Nas ruas, a bicicleta deve seguir o mesmo sentido dos demais veículos e respeitar toda a sinalização de trânsito. Isso inclui obedecer ao semáforo vermelho, às placas de parada obrigatória e dar preferência aos pedestres nas faixas de travessia. Circular na contramão ou avançar sinais compromete a segurança de todos e aumenta significativamente as chances de colisões.
Os motoristas também têm responsabilidades. O CTB determina que a ultrapassagem de bicicletas seja feita mantendo distância lateral mínima de 1,5 metro, medida que busca preservar a integridade física dos ciclistas e reduzir acidentes.
O que muda para as bicicletas elétricas
Com a popularização das bicicletas elétricas, o Contran estabeleceu regras para diferenciar esses veículos dos ciclomotores. Para serem enquadradas como bicicletas elétricas, elas devem possuir motor de até 1.000 watts, assistência limitada a 32 km/h e acionamento vinculado ao ato de pedalar.
Também é obrigatória a presença de equipamentos de segurança, como campainha, iluminação dianteira, traseira e lateral para circulação noturna, além de retrovisor do lado esquerdo. Em ciclovias e ciclofaixas, a circulação deve ocorrer em velocidade compatível com o ambiente, sendo recomendado o limite de até 20 km/h para garantir a segurança de todos os usuários.

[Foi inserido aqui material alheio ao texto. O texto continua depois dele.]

AGORA2 Staphylococcus aureus M0622: Biotin metabolism
Organism: Staphylococcus aureus M0622
4 reactions and 5 genes.

1. 8-amino-7-oxononanoate synthase (AOXSr), EC 2.3.1.47
   L-alanine + H+ + Pimeloyl-CoA <-> 8-Amino-7-oxononanoate + CO2 + CoA  (cytosol)

2. adenosylmethionine-8-amino-7-oxononanoate transaminase (AMAOTr), EC 2.6.1.62
   8-Amino-7-oxononanoate + S-Adenosyl-L-methionine <-> S-Adenosyl-4-methylthio-2-oxobutanoate + 7,8-Diaminononanoate  (cytosol)
   Genes: 1158690.3.2355.peg

3. biotin-carboxyl-carrier-protein:carbon-dioxide ligase (ADP-forming) (BTNCLi)
   Holocarboxylase (biotin covalent bound to Lys residue of apoC) + ATP + Bicarbonate -> ADP + Carboxybiotin-carboxyl-carrier protein + H+ + phosphate  (cytosol)
   Genes: unknown gene and U33_RS11080 and U33_RS11085 and U33_RS10735

4. Biotin synthase (BTS4), EC 2.8.1.6
   S-Adenosyl-L-methionine + Dethiobiotin + Sulfur -> Biotin + 5-Deoxyadenosine + H+ + L-methionine  (cytosol)
   Genes: 1158690.3.2354.peg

Já os veículos equipados com acelerador independente, que dispensam o pedal e apresentam características semelhantes às de uma motocicleta, são classificados como ciclomotores. Nesses casos, a legislação exige habilitação específica, uso de capacete e o cumprimento das demais normas aplicáveis aos veículos motorizados. Conhecer essas diferenças é fundamental para evitar infrações e contribuir para um trânsito mais seguro e organizado.